### [Entries taken from a collection]
***

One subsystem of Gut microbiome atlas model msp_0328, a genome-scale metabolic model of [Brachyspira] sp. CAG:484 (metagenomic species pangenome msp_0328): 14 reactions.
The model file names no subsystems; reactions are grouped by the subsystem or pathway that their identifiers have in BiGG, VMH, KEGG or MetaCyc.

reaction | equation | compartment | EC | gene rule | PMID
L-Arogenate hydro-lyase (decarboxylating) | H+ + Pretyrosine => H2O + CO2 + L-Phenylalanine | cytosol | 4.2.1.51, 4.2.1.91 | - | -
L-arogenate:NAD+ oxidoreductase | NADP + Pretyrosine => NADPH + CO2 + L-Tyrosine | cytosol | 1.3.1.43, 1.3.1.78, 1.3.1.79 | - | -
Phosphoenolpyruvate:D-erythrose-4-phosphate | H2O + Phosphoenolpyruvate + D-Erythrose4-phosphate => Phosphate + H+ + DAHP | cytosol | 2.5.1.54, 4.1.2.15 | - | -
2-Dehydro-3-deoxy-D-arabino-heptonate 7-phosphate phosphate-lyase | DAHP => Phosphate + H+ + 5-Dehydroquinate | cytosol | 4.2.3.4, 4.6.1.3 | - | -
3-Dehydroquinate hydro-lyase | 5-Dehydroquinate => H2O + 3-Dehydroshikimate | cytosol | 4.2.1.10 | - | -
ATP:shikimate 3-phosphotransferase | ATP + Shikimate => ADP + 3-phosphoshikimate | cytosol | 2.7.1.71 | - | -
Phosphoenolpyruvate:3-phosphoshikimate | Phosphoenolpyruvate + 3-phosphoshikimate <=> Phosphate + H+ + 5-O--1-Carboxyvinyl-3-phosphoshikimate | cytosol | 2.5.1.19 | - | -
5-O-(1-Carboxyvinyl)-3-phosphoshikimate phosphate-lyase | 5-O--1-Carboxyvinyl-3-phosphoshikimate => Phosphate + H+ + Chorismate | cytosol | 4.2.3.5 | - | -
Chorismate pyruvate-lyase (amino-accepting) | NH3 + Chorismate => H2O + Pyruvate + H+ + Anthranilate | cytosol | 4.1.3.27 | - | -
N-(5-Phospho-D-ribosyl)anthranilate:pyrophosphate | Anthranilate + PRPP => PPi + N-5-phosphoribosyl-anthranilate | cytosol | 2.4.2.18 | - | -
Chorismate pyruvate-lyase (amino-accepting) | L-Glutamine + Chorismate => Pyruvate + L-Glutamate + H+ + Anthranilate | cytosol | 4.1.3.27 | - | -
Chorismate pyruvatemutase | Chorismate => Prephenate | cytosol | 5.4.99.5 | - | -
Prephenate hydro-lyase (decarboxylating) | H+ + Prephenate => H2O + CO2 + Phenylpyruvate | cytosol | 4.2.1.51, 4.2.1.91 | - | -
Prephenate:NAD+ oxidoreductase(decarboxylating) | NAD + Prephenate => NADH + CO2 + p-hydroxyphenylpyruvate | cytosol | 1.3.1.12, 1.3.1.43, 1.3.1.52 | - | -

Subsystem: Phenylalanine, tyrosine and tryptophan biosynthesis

***

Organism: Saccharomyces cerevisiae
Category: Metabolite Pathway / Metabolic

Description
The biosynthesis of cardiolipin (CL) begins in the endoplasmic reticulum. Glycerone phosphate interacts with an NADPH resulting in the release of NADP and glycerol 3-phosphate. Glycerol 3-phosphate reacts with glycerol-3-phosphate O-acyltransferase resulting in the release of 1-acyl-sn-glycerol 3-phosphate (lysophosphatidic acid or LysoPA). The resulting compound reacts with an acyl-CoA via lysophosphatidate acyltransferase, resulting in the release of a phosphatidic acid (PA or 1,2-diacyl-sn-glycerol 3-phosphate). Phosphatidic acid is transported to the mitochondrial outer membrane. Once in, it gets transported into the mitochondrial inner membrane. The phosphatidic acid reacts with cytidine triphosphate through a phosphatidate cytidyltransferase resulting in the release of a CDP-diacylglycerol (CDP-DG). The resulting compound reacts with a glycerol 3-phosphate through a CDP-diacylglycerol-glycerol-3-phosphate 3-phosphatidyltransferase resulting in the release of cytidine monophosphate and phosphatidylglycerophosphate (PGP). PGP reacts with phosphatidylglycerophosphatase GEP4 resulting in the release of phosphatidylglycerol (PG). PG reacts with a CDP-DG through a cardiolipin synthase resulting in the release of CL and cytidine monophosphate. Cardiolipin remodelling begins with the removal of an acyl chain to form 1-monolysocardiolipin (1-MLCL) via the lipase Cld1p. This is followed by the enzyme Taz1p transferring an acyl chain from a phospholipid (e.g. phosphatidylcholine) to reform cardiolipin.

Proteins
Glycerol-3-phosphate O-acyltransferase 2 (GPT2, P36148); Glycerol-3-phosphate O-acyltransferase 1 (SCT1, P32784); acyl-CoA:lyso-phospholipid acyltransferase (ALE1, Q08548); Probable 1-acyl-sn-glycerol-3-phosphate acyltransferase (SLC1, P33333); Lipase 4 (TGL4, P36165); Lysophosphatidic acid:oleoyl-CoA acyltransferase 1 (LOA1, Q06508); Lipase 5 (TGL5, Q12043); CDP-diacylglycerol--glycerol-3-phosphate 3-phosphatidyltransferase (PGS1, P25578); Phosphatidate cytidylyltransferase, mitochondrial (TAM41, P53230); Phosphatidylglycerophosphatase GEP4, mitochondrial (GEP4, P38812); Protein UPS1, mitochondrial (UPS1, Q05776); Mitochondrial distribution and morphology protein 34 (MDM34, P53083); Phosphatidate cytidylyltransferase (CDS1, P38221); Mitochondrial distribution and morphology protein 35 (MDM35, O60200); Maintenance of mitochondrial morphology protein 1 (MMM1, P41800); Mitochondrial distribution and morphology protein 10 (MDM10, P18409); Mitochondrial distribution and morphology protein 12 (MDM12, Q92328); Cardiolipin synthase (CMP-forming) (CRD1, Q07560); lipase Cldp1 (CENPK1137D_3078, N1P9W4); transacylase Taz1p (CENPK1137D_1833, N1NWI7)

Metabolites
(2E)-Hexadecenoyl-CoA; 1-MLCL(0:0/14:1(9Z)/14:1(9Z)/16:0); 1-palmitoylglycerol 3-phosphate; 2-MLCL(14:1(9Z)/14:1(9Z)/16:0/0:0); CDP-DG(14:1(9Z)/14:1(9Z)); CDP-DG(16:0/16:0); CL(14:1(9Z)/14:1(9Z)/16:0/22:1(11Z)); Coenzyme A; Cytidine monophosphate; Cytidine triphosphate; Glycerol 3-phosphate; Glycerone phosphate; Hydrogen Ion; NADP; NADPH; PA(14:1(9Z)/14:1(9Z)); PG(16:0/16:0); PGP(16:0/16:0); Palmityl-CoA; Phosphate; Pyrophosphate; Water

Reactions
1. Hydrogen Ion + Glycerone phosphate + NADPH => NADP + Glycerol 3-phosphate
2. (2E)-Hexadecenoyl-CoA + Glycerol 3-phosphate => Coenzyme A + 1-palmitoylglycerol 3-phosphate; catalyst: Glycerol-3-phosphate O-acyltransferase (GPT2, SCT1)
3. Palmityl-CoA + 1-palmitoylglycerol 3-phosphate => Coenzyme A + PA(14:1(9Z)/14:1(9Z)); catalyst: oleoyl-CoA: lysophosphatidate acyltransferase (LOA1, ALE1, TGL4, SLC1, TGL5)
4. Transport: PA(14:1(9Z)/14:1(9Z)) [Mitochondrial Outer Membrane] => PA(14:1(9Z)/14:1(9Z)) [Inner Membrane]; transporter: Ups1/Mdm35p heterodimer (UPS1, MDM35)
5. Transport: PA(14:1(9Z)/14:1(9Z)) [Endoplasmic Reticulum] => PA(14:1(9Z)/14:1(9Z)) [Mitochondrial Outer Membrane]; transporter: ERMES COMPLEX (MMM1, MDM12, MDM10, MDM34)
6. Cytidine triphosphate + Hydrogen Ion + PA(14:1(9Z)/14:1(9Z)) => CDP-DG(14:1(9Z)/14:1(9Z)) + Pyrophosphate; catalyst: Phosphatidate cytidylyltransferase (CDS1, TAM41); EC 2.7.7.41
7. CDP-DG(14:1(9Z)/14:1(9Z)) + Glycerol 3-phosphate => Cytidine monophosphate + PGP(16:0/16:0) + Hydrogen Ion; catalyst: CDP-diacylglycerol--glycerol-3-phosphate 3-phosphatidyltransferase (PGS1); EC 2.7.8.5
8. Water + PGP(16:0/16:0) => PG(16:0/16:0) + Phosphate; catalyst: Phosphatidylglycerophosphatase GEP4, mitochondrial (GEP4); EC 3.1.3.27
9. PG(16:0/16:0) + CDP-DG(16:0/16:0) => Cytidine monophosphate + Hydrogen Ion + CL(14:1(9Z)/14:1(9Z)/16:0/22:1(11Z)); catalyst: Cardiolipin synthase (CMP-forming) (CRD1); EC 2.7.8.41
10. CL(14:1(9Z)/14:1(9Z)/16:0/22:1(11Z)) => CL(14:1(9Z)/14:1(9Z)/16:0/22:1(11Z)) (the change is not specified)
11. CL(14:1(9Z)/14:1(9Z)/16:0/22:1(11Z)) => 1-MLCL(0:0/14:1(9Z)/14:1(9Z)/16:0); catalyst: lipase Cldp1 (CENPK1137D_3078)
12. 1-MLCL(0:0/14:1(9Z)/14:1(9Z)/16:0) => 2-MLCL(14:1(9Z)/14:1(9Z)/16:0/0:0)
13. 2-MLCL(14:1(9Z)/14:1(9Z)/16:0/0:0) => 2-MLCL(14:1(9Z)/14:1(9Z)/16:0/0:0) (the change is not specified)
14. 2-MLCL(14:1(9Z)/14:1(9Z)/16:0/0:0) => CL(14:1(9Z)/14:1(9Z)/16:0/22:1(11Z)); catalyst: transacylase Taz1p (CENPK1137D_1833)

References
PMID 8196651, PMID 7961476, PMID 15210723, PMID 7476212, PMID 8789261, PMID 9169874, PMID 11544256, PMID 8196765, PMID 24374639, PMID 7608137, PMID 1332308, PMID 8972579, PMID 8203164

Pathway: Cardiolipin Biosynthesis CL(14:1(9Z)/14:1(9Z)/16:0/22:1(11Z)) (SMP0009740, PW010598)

***

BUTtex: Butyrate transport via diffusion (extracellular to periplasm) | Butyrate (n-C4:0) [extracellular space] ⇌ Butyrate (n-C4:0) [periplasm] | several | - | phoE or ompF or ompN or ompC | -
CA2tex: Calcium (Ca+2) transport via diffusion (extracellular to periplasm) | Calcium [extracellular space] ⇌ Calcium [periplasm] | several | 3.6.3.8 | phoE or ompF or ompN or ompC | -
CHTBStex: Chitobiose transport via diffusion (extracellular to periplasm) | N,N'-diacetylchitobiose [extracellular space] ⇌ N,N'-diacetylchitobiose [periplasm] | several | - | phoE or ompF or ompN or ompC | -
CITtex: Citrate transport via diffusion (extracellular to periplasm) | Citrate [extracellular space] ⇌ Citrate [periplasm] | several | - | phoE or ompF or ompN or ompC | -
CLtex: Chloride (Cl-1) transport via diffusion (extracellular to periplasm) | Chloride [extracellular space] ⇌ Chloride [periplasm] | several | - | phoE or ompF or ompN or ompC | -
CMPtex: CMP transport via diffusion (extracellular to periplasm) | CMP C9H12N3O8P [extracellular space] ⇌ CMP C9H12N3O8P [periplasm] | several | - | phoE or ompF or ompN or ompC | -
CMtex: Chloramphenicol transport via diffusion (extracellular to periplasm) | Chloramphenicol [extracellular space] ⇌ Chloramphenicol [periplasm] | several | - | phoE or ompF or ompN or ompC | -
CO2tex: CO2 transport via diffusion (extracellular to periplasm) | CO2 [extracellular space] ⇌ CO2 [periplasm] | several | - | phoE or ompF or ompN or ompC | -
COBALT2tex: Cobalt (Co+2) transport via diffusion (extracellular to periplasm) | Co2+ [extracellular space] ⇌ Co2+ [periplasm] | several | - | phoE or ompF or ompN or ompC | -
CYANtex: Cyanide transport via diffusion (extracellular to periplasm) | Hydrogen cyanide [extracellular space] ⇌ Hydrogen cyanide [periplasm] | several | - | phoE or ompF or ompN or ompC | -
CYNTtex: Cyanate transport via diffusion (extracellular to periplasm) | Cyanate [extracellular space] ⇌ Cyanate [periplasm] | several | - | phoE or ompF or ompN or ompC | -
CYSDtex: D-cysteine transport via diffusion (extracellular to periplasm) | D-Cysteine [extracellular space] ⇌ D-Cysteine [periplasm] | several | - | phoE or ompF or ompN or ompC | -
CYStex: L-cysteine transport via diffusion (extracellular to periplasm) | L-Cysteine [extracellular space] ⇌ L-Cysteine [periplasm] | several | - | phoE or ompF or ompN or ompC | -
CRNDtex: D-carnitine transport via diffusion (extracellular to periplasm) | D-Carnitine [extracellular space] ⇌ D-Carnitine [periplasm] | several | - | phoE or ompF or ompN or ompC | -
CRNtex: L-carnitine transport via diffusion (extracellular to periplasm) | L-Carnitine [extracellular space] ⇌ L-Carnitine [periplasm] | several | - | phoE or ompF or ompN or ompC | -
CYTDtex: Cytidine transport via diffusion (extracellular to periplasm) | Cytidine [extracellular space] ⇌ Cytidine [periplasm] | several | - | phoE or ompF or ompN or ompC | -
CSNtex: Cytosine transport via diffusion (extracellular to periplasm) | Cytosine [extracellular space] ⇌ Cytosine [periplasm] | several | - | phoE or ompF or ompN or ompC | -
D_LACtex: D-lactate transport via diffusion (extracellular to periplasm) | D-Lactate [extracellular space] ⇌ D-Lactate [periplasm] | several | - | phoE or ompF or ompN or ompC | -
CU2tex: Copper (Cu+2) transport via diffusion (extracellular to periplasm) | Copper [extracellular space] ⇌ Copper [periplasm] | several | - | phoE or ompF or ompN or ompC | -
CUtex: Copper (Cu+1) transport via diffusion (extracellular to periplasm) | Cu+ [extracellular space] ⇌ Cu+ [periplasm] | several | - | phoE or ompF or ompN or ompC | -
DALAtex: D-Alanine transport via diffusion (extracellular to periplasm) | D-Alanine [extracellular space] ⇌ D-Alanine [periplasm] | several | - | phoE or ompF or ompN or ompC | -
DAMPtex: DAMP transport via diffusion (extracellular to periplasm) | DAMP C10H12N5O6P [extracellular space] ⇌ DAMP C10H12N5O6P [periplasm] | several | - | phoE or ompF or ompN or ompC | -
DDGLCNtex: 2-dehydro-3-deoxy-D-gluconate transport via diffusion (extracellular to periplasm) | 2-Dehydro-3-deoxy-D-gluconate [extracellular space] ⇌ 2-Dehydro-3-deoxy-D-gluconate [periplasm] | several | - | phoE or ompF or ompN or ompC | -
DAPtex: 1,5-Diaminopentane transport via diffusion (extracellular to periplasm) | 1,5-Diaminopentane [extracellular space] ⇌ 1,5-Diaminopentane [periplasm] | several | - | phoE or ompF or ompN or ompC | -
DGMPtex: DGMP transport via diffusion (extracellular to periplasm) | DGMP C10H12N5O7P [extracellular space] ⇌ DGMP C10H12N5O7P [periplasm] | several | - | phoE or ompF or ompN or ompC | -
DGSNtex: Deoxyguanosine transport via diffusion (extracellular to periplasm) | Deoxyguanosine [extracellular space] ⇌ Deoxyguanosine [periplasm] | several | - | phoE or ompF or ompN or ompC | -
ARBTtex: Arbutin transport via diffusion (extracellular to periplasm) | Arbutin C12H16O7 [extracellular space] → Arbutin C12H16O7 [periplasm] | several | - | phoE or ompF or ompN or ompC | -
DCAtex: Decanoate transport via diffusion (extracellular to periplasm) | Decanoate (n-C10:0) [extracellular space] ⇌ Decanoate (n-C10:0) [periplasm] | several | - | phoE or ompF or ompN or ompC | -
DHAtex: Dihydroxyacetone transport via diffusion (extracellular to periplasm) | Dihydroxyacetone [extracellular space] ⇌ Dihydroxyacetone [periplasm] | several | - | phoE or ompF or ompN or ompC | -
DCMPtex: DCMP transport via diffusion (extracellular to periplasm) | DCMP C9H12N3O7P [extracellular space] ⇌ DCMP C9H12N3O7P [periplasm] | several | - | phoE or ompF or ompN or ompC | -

***

### [Exercise]
Look through the entries above and quote exactly the lines from the line with "3-Dehydroquinate hydro-lyase |" to the line with "Subsystem: Phenylalanine, tyrosine", counting both of those lines.

### [Exercise response]
3-Dehydroquinate hydro-lyase | 5-Dehydroquinate => H2O + 3-Dehydroshikimate | cytosol | 4.2.1.10 | - | -
ATP:shikimate 3-phosphotransferase | ATP + Shikimate => ADP + 3-phosphoshikimate | cytosol | 2.7.1.71 | - | -
Phosphoenolpyruvate:3-phosphoshikimate | Phosphoenolpyruvate + 3-phosphoshikimate <=> Phosphate + H+ + 5-O--1-Carboxyvinyl-3-phosphoshikimate | cytosol | 2.5.1.19 | - | -
5-O-(1-Carboxyvinyl)-3-phosphoshikimate phosphate-lyase | 5-O--1-Carboxyvinyl-3-phosphoshikimate => Phosphate + H+ + Chorismate | cytosol | 4.2.3.5 | - | -
Chorismate pyruvate-lyase (amino-accepting) | NH3 + Chorismate => H2O + Pyruvate + H+ + Anthranilate | cytosol | 4.1.3.27 | - | -
N-(5-Phospho-D-ribosyl)anthranilate:pyrophosphate | Anthranilate + PRPP => PPi + N-5-phosphoribosyl-anthranilate | cytosol | 2.4.2.18 | - | -
Chorismate pyruvate-lyase (amino-accepting) | L-Glutamine + Chorismate => Pyruvate + L-Glutamate + H+ + Anthranilate | cytosol | 4.1.3.27 | - | -
Chorismate pyruvatemutase | Chorismate => Prephenate | cytosol | 5.4.99.5 | - | -
Prephenate hydro-lyase (decarboxylating) | H+ + Prephenate => H2O + CO2 + Phenylpyruvate | cytosol | 4.2.1.51, 4.2.1.91 | - | -
Prephenate:NAD+ oxidoreductase(decarboxylating) | NAD + Prephenate => NADH + CO2 + p-hydroxyphenylpyruvate | cytosol | 1.3.1.12, 1.3.1.43, 1.3.1.52 | - | -

Subsystem: Phenylalanine, tyrosine and tryptophan biosynthesis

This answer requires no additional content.